Rather than incrementalism, it is time to think big, establishing a new system grounded in two principles. First, policymakers can no longer be indifferent to U.S. industrial structure. They need to articulate that there is a set of industries “too critical to fail”—such as aerospace, biopharmaceuticals, sophisticated computers and semiconductors, advanced machinery and equipment, software, and artificial intelligence. Second, while business must lead, government has to play a strong supporting role.59

The most important step to get to a new innovation system is for elites and policymakers to agree to this new national mission and then ensure an all-of-government approach to implementing it. Without this agreement and alignment, progress will be limited.

There are a host of steps government needs to take. Making industrial and innovation greatness the new defining mission means ensuring that federal agencies and policies do less to limit innovation. As one example, for over half a century, U.S. antitrust policy has been led by the Department of Justice and the Federal Trade Commission, with little input from DOD and DOC. The result has been a series of disastrous antitrust decisions that enabled foreign competitors, including Japan and China, to get a leg up.60

Second, Congress needs to appropriate significantly more funding for innovation-based competitiveness, both directly and indirectly (through tax expenditures) and for defense and commercial innovation, and encourage commercialization and production of the resulting technology domestically. This means at least $100 billion more a year in R&D funding, with most of this going to applied research and engineering, including on process R&D, focused on key dual-use technology needs. Legislation like the Senate Democrat LEADS act, the bipartisan Endless Frontier Act, and the CHIPS/American Foundries Act are important steps in that direction.
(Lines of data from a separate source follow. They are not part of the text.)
PTS system, trehalose-specific IIB component (EC 2.7.1.69)|PTS system, trehalose-specific IIC component (EC 2.7.1.69);Phosphoenolpyruvate-protein phosphotransferase of PTS system (EC 2.7.3.9)(BSU13910);Phosphocarrier protein of PTS system(BSU13900) | Phosphoenolpyruvate [cytosol] + alpha,alpha-Trehalose, extracellular [extracellular space] → Pyruvate [cytosol] + Alpha,alpha'-Trehalose 6-phosphate [cytosol] | several | 2.7.1.69, 2.7.3.9 | ptsH [BSU13900] and ptsI [BSU13910] and treP [BSU07800] | -
PTS system, glucose-specific IIBC component (EC 2.7.1.69);PTS system, maltose and glucose-specific IIB component (EC 2.7.1.69)|PTS system, maltose and glucose-specific IIC component (EC 2.7.1.69)(BSU08200);Phosphoenolpyruvate-protein phosphotransferase of PTS system (EC 2.7.3.9)(BSU13910);PTS system, glucose-specific IIA component (EC 2.7.1.69)|PTS system, glucose-specific IIB component (EC 2.7.1.69)|PTS system, glucose-specific IIC component (EC 2.7.1.69)(BSU13890);PTS system, glucose-specific IIA component(BSU22230);Phosphocarrier protein of PTS system(BSU13900) | D-Glucose, extracellular [extracellular space] + Phosphoenolpyruvate [cytosol] → D-Glucose 6-phosphate [cytosol] + Pyruvate [cytosol] | several | 2.7.1.69, 2.7.3.9 | ptsG [BSU13890] and ptsH [BSU13900] and ptsI [BSU13910] | -
PTS system, N-acetylglucosamine-specific IIB component (EC 2.7.1.69)|PTS system, N-acetylglucosamine-specific IIC component (EC 2.7.1.69);Phosphoenolpyruvate-protein phosphotransferase of PTS system (EC 2.7.3.9)(BSU13910);Phosphocarrier protein of PTS system(BSU13900) | N-Acetyl-D-glucosamine, extracellular [extracellular space] + Phosphoenolpyruvate [cytosol] → N-Acetyl-D-glucosamine 6-phosphate [cytosol] + Pyruvate [cytosol] | several | 2.7.1.69, 2.7.3.9 | ptsH [BSU13900] and ptsI [BSU13910] and nagP [BSU07700] | -
Galactitol transport via PEP:Pyr PTS | Galactitol, extracellular [extracellular space] + Phosphoenolpyruvate [cytosol] → Galactitol 1-phosphate [cytosol] + Pyruvate [cytosol] | several | - | - | -
Phosphoenolpyruvate-protein phosphotransferase of PTS system (EC 2.7.3.9);PTS system, Glucosamine-specific IIA component (EC 2.7.1.69)|PTS system, Glucosamine-specific IIB component (EC 2.7.1.69)|PTS system, Glucosamine-specific IIC component (EC 2.7.1.69)(BSU02350);Phosphocarrier protein of PTS system(BSU13900) | D-Glucosamine, extracellular [extracellular space] + Phosphoenolpyruvate [cytosol] → D-Glucosamine 6-phosphate [cytosol] + Pyruvate [cytosol] | several | 2.7.3.9, 2.7.1.69 | ptsH [BSU13900] and ptsI [BSU13910] and gamP [BSU02350] | -
PTS system, maltose and glucose-specific IIB component (EC 2.7.1.69)|PTS system, maltose and glucose-specific IIC component (EC 2.7.1.69);Phosphoenolpyruvate-protein phosphotransferase of PTS system (EC 2.7.3.9)(BSU13910);Phosphocarrier protein of PTS system(BSU13900) | Maltose, extracellular [extracellular space] + Phosphoenolpyruvate [cytosol] → Maltose 6'-phosphate [cytosol] + Pyruvate [cytosol] | several | 2.7.1.69, 2.7.3.9 | ptsH [BSU13900] and ptsI [BSU13910] and malP [BSU08200] | -
Phosphocarrier protein of PTS system | D-Mannose, extracellular [extracellular space] + Phosphoenolpyruvate [cytosol] → D-Mannose 6-phosphate [cytosol] + Pyruvate [cytosol] | several | - | levD [BSU27070] and levE [BSU27060] and levF [BSU27050] and levG [BSU27040] and ptsH [BSU13900] and ptsI [BSU13910] | -
MAN6P transport inout via proton symport | H+, extracellular [extracellular space] + D-Mannose 6-phosphate, extracellular [extracellular space] ⇌ H+ [cytosol] + D-Mannose 6-phosphate [cytosol] | several | - | - | -
Phosphoenolpyruvate-protein phosphotransferase of PTS system (EC 2.7.3.9);Phosphocarrier protein of PTS system(BSU13900) | Mannitol, extracellular [extracellular space] + Phosphoenolpyruvate [cytosol] → D-Mannitol 1-phosphate [cytosol] + Pyruvate [cytosol] | several | 2.7.3.9 | ptsH [BSU13900] and ptsI [BSU13910] and mtlA [BSU03981] and mtlF [BSU03982] | -
Phosphoenolpyruvate-protein phosphotransferase of PTS system (EC 2.7.3.9);PTS system, beta-glucoside-specific IIA component (EC 2.7.1.69)|PTS system, beta-glucoside-specific IIB component (EC 2.7.1.69)|PTS system, beta-glucoside-specific IIC component (EC 2.7.1.69)(BSU39270);Phosphocarrier protein of PTS system(BSU13900) | Phosphoenolpyruvate [cytosol] + Salicin, extracellular [extracellular space] → Pyruvate [cytosol] + Salicin 6-phosphate [cytosol] | several | 2.7.3.9, 2.7.1.69 | ptsH [BSU13900] and ptsI [BSU13910] and bglP [BSU39270] | -
Phosphoenolpyruvate-protein phosphotransferase of PTS system (EC 2.7.3.9);PTS system, sucrose-specific IIB component (EC 2.7.1.69)|PTS system, sucrose-specific IIC component (EC 2.7.1.69)(BSU38050);PTS system, sucrose-specific IIB component; PTS system, sucrose-specific IIC component(BSU38410);Phosphocarrier protein of PTS system(BSU13900) | Phosphoenolpyruvate [cytosol] + Sucrose, extracellular [extracellular space] → Pyruvate [cytosol] + Sucrose 6-phosphate [cytosol] | several | 2.7.3.9, 2.7.1.69 | ptsH [BSU13900] and ptsI [BSU13910] and sacP [BSU38050] | -
Propionate transport inout via proton symport | H+, extracellular [extracellular space] + Propanoate, extracellular [extracellular space] ⇌ H+ [cytosol] + Propanoate [cytosol] | several | - | - | -
D O Phosphoserine transport inout via proton symport | H+, extracellular [extracellular space] + D-O-Phosphoserine, extracellular [extracellular space] ⇌ H+ [cytosol] + D-O-Phosphoserine [cytosol] | several | - | - | -
O Phospho L serine transport in via proton symport | H+, extracellular [extracellular space] + phosphoserine, extracellular [extracellular space] ⇌ H+ [cytosol] + phosphoserine [cytosol] | several | - | - | -
Raffinose transport in via proton symport | H+, extracellular [extracellular space] + Raffinose, extracellular [extracellular space] ⇌ H+ [cytosol] + Raffinose [cytosol] | several | - | - | -
Substrate-specific component RibU of riboflavin ECF transporter | H+, extracellular [extracellular space] + Riboflavin, extracellular [extracellular space] ⇌ H+ [cytosol] + Riboflavin [cytosol] | several | - | fmnP [BSU23050] | -
D-serine/D-alanine/glycine transporter | H+, extracellular [extracellular space] + D-Serine, extracellular [extracellular space] ⇌ H+ [cytosol] + D-Serine [cytosol] | several | - | ydgF [BSU05620] or aapA [BSU27090] | -
Sulfate permease;Sulfate permease, Pit-type(BSU15580) | H+, extracellular [extracellular space] + Sulfate, extracellular [extracellular space] ⇌ H+ [cytosol] + Sulfate [cytosol] | several | - | cysP [BSU15580] or ybaR [BSU01580] or yvdB [BSU34660] | -
Substrate-specific component TrpP of tryptophan ECF transporter | H+, extracellular [extracellular space] + L-Tryptophan, extracellular [extracellular space] ⇌ H+ [cytosol] + L-Tryptophan [cytosol] | several | - | trpP [BSU10010] | -
UMP transport in via proton symport | H+, extracellular [extracellular space] + UMP, extracellular [extracellular space] ⇌ H+ [cytosol] + UMP [cytosol] | several | - | - | -
Branched-chain amino acid transport system carrier protein;branched-chain amino acid transport(BSU26700);branched-chain amino acid transport(BSU26710) | H+, extracellular [extracellular space] + L-Valine, extracellular [extracellular space] ⇌ H+ [cytosol] + L-Valine [cytosol] | several | - | (brnQ [BSU26690] and azlD [BSU26700] and azlC [BSU26710]) or braB [BSU29600] | -
Xyloside transporter XynT;Arabinose-proton symporter(BSU33960) | H+, extracellular [extracellular space] + D-Xylose, extracellular [extracellular space] ⇌ H+ [cytosol] + D-Xylose [cytosol] | several | - | xynP [BSU17570] | -
Hexuronate transporter | D-Galacturonate, extracellular [extracellular space] + H+, extracellular [extracellular space] ⇌ D-Galacturonate [cytosol] + H+ [cytosol] | several | - | exuT [BSU12360] | -
Citrulline reversible transport via proton symport | L-Citrulline, extracellular [extracellular space] + H+, extracellular [extracellular space] ⇌ L-Citrulline [cytosol] + H+ [cytosol] | several | - | - | -
Hydroquinone transport inout via proton symport | H+, extracellular [extracellular space] + p-Benzenediol, extracellular [extracellular space] ⇌ H+ [cytosol] + p-Benzenediol [cytosol] | several | - | - | -
DTMP transport inout via proton symport | dTMP, extracellular [extracellular space] + H+, extracellular [extracellular space] ⇌ dTMP [cytosol] + H+ [cytosol] | several | - | - | -
L-Pyroglutamic Acid transport in via proton symport | 5-Oxoproline, extracellular [extracellular space] + H+, extracellular [extracellular space] ⇌ 5-Oxoproline [cytosol] + H+ [cytosol] | several | - | - | -
D-Psicose transport in via proton symport | D-Psicose, extracellular [extracellular space] + H+, extracellular [extracellular space] ⇌ D-Psicose [cytosol] + H+ [cytosol] | several | - | - | -
Gentiobiose transport in via proton symport | Gentiobiose, extracellular [extracellular space] + H+, extracellular [extracellular space] ⇌ Gentiobiose [cytosol] + H+ [cytosol] | several | - | - | -
Amygdalin transport in via proton symport | Amygdalin, extracellular [extracellular space] + H+, extracellular [extracellular space] ⇌ Amygdalin [cytosol] + H+ [cytosol] | several | - | - | -
D-Mannosamine transport in via proton symport | D-Mannosamine, extracellular [extracellular space] + H+, extracellular [extracellular space] → D-Mannosamine [cytosol] + H+ [cytosol] | several | - | - | -
O-Phosphoryl-Ethanolamine transport in via proton symport | Ethanolamine phosphate, extracellular [extracellular space] + H+, extracellular [extracellular space] ⇌ Ethanolamine phosphate [cytosol] + H+ [cytosol] | several | - | - | -
Phosphoryl Choline transport in via proton symport | Choline phosphate, extracellular [extracellular space] + H+, extracellular [extracellular space] ⇌ Choline phosphate [cytosol] + H+ [cytosol] | several | - | - | -
Adenosine- 2'-Monophosphate transport in via proton symport | Adenosine 2'-phosphate, extracellular [extracellular space] + H+, extracellular [extracellular space] ⇌ Adenosine 2'-phosphate [cytosol] + H+ [cytosol] | several | - | - | -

Some will argue that we don’t need more spending; after all, government spending on R&D is the same as it was three decades ago in inflation-adjusted terms. There are two problems with this view. First, America is competing with China, which is funding vastly more R&D than three decades ago. Second, as Nick Bloom and colleagues have shown, the global productivity of R&D has fallen.61 To take DARPA as an example, its funding as a share of GDP has fallen by half, which means that DARPA innovation outputs have likely fallen by at least three quarters, relative to GDP.

Others will argue that defense funding no longer produces the big commercial innovations of the past, like the internet. But defense innovation in the last decade has produced commercial innovations. And commercial firms that partner with the government on national security projects can be more competitive in commercial markets because of a core customer. Moreover, emerging defense technology innovations, like autonomous weapons and the “kill web” (an interlinked and flexible missile system with ubiquitous sensors), could generate important commercial innovation benefits.62

Third, Congress should also significantly expand support explicitly focused on commercial innovation. It should expand the Manufacturing USA Institutes.63 It should reestablish National Institute of Standards and Technology’s (NIST) Advanced Technology Program, a program that funded joint R&D partnerships. It should establish a state-federal R&D and production partnership fund to encourage states to invest more in R&D, and incentives to attract to the United States key production facilities, such as in semiconductors and other key industries. Most states are focused on technology-based economic development, but without federal help suffer from vastly limited resources. Congress should also establish special purpose, non-profit, commercial industrial technology institutes, modeled after Taiwan’s Industrial Technology Research Institute.64

A related issue is global technology standards. China has expanded its influence in institutions which shape global innovations standards, including the International Telecommunication Union and the 3rd Generation Partnership Project. Moreover, it appears that China wants to dominate those and other institutions, as its forthcoming China Standards 2035 plan is likely to show.65 The United States and allies will need to cooperate to be more deeply engaged in these bodies. Moreover, Congress should extend the R&D tax credit to make company expenditures on global standards setting eligible.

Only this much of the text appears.